Ventitré anni

Marco come Emiliano. Ventitré anni e lo stesso destino crudele. La notizia su varie testate internet, apparentemente fredda ma piena di tutta la sua drammaticità, mi investe come un treno in corsa fin nel profondo della mia anima già irreversibilmente ferita.

Marco Di Nino, giovane chef ventitreenne, ha per sempre lasciato i suoi affetti venerdì notte, dopo aver terminato la sua serata di lavoro come cuoco in un albergo di Moena.

Marco, come il mio Emiliano.

Il loro cuore ha deciso di fermarsi, all’improvviso, senza segnali premonitori, senza avvertimento alcuno. Leggo, piangendo. Divoro la notizia, pensando alla sua mamma.

Un’altra mamma che come me, sarà costretta a vivere ormai la sua esistenza a metà, tra terra e cielo. Un’altra mamma, che non conosco, ma che sta provando un dolore straziante, talmente grande, forte, disumano, innaturale, che solo un’altra mamma come me può capire.
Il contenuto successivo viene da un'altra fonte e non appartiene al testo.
Pathway: Fructose and mannose metabolism - Actinomyces marmotae
KEGG pathway amam00051
Organism: Actinomyces marmotae (Prokaryotes > Bacteria > Actinomycetota > Actinomyces)
Class: Metabolism > Carbohydrate metabolism

[GDP-Man biosynthesis, Fru-6P => GDP-Man (module M01000, complete in this genome)]
Step 1: D-Fructose 6-phosphate <=> D-Mannose 6-phosphate. D-Mannose 6-phosphate <=> D-Fructose 6-phosphate (R00772, EC 5.3.1.8). Catalysed by mannose-6-phosphate isomerase: manA (HPC72_02005).
Step 2: D-Mannose 6-phosphate <=> D-Mannose 1-phosphate (R01818, EC 5.4.2.8). Catalysed by phosphomannomutase: HPC72_03065.
Step 3: D-Mannose 1-phosphate => GDP-mannose. GTP + D-Mannose 1-phosphate <=> Diphosphate + GDP-mannose (R00885, EC 2.7.7.13). Catalysed by mannose-1-phosphate guanylyltransferase: HPC72_03035.

[Further reactions]
- D-Fructose => D-Fructose 6-phosphate. ATP + D-Fructose <=> ADP + D-Fructose 6-phosphate (R00760, EC 2.7.1.4). Catalysed by fructokinase: HPC72_08690.
- D-Fructose 6-phosphate => D-Fructose 1,6-bisphosphate. ATP + D-Fructose 6-phosphate <=> ADP + D-Fructose 1,6-bisphosphate (R00756, EC 2.7.1.11). Catalysed by 6-phosphofructokinase 1: HPC72_07695.
- D-Fructose 6-phosphate <=> D-Fructose 1,6-bisphosphate. Diphosphate + D-Fructose 6-phosphate <=> Orthophosphate + D-Fructose 1,6-bisphosphate (R00764, EC 2.7.1.90). Catalysed by diphosphate-dependent phosphofructokinase: HPC72_04570.
- D-Fructose 1,6-bisphosphate <=> D-Glyceraldehyde 3-phosphate. D-Fructose 1,6-bisphosphate <=> Glycerone phosphate + D-Glyceraldehyde 3-phosphate (R01068, EC 4.1.2.13). Catalysed by fructose-bisphosphate aldolase, class I: HPC72_00235; fructose-bisphosphate aldolase, class II: fbaA (HPC72_01185).
- D-Glyceraldehyde 3-phosphate <=> Glycerone phosphate (R01015, EC 5.3.1.1). Catalysed by triosephosphate isomerase (TIM): HPC72_05040.
- D-Fructose 1-phosphate <=> Glycerone phosphate + D-Glyceraldehyde (R02568, EC 4.1.2.13). Catalysed by fructose-bisphosphate aldolase, class I: HPC72_00235; fructose-bisphosphate aldolase, class II: fbaA.
- D-Fructose 1-phosphate => D-Fructose 1,6-bisphosphate. ATP + D-Fructose 1-phosphate <=> ADP + D-Fructose 1,6-bisphosphate (R13203, EC 2.7.1.56). Catalysed by 1-phosphofructokinase: HPC72_01290.
- D-Fructose => D-Fructose 1-phosphate. Protein N(pi)-phospho-L-histidine + D-Fructose <=> Protein histidine + D-Fructose 1-phosphate (R03232, EC 2.7.1.202). Catalysed by fructose PTS system EIIBC or EIIC component: HPC72_01295.
- D-Mannose => D-Mannose 6-phosphate. Protein N(pi)-phospho-L-histidine + D-Mannose <=> Protein histidine + D-Mannose 6-phosphate (R02630, EC 2.7.1.191). Catalysed by mannose PTS system EIIA component: HPC72_09340, HPC72_09345; mannose PTS system EIIC component: HPC72_09335; mannose PTS system EIID component: HPC72_09330.
- L-Rhamnulose => L-Rhamnulose 1-phosphate. ATP + L-Rhamnulose <=> ADP + L-Rhamnulose 1-phosphate (R03014, EC 2.7.1.5). Catalysed by rhamnulokinase: HPC72_03405.
- alpha-D-Glucose <=> D-Fructose (R00878, EC 5.3.1.5). Catalysed by xylose isomerase: HPC72_09225.
- D-Allose 6-phosphate <=> D-Allulose 6-phosphate (R09030, EC 5.3.1.6). Catalysed by ribose 5-phosphate isomerase B: HPC72_07615, HPC72_08205.
- Mannitol <=> D-Fructose. Mannitol + NAD+ <=> D-Fructose + NADH + H+ (R00868, EC 1.1.1.67). Catalysed by mannitol 2-dehydrogenase: HPC72_08275.

[Compounds on the map]
D-Fructose 6-phosphate; D-Fructose; GDP-mannose; Glycerone phosphate; D-Glyceraldehyde 3-phosphate; D-Mannose; (S)-Lactate; L-Sorbose; alpha-D-Glucose; D-Mannose 6-phosphate; GDP-L-fucose; D-Fructose 1,6-bisphosphate; Mannitol; (S)-Lactaldehyde; Mannan; L-Rhamnose; D-Glyceraldehyde; D-Mannose 1-phosphate; D-Mannitol 1-phosphate; beta-D-Fructose 2,6-bisphosphate; D-Sorbitol; L-Rhamnulose; GDP-D-mannuronate; L-Fucose; D-Fructose 1-phosphate; Sorbitol 6-phosphate; L-Fuculose 1-phosphate; L-Rhamnulose 1-phosphate; GDP-4-dehydro-6-deoxy-D-mannose; Fructan; D-Allose; L-Fuconate; L-Fuculose; (Alginate)n; L-Rhamnonate; L-Rhamnofuranose; 1,4-beta-D-Mannan; Sorbose 1-phosphate; D-Allose 6-phosphate; GDP-6-deoxy-D-talose; L-Fucose 1-phosphate; L-Rhamnono-1,4-lactone; GDP-6-deoxy-D-mannose; beta-D-Fructose 2-phosphate; 2-Dehydro-3-deoxy-L-fuconate; 2-Dehydro-3-deoxy-L-rhamnonate; (beta-D-Mannuronate)n; Oligouronide with 4-deoxy-alpha-L-erythro-hex-4-enopyranuronosyl group; ADP-mannose; 2-(alpha-D-Mannosyl)-3-phosphoglycerate; 2-O-(alpha-D-Mannosyl)-D-glycerate; L-Fucono-1,5-lactone; D-Allulose 6-phosphate; 2,4-Diketo-3-deoxy-L-fuconate; beta-L-Fucopyranose

[Modules complete in this genome]
- GDP-Man biosynthesis, Fru-6P => GDP-Man (M01000)

[Related pathways]
- Glycolysis / Gluconeogenesis; Galactose metabolism; Ascorbate and aldarate metabolism; Amino sugar and nucleotide sugar metabolism; Pyruvate metabolism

Il destino dei nostri figli si è incrociato nel modo più crudele, il nostro si intreccia in una esistenza uguale, identica, angosciosa, segnata tristemente per sempre. E io non posso non pensare a lei. Vorrei stringerla, silenziosamente.

Perché non esistono parole, almeno non ora.

Leggo ancora di una sorella, più piccola di Marco, fotocopia dei miei figli. Altro funesto filo, che mi lega sempre più a questa famiglia di un paese in provincia di Pescara, Scafa. Sconosciuta, eppure così già tanto nel mio cuore.

Senza parole, solo col mio cuore, da mamma divisa a metà, tra terra e cielo.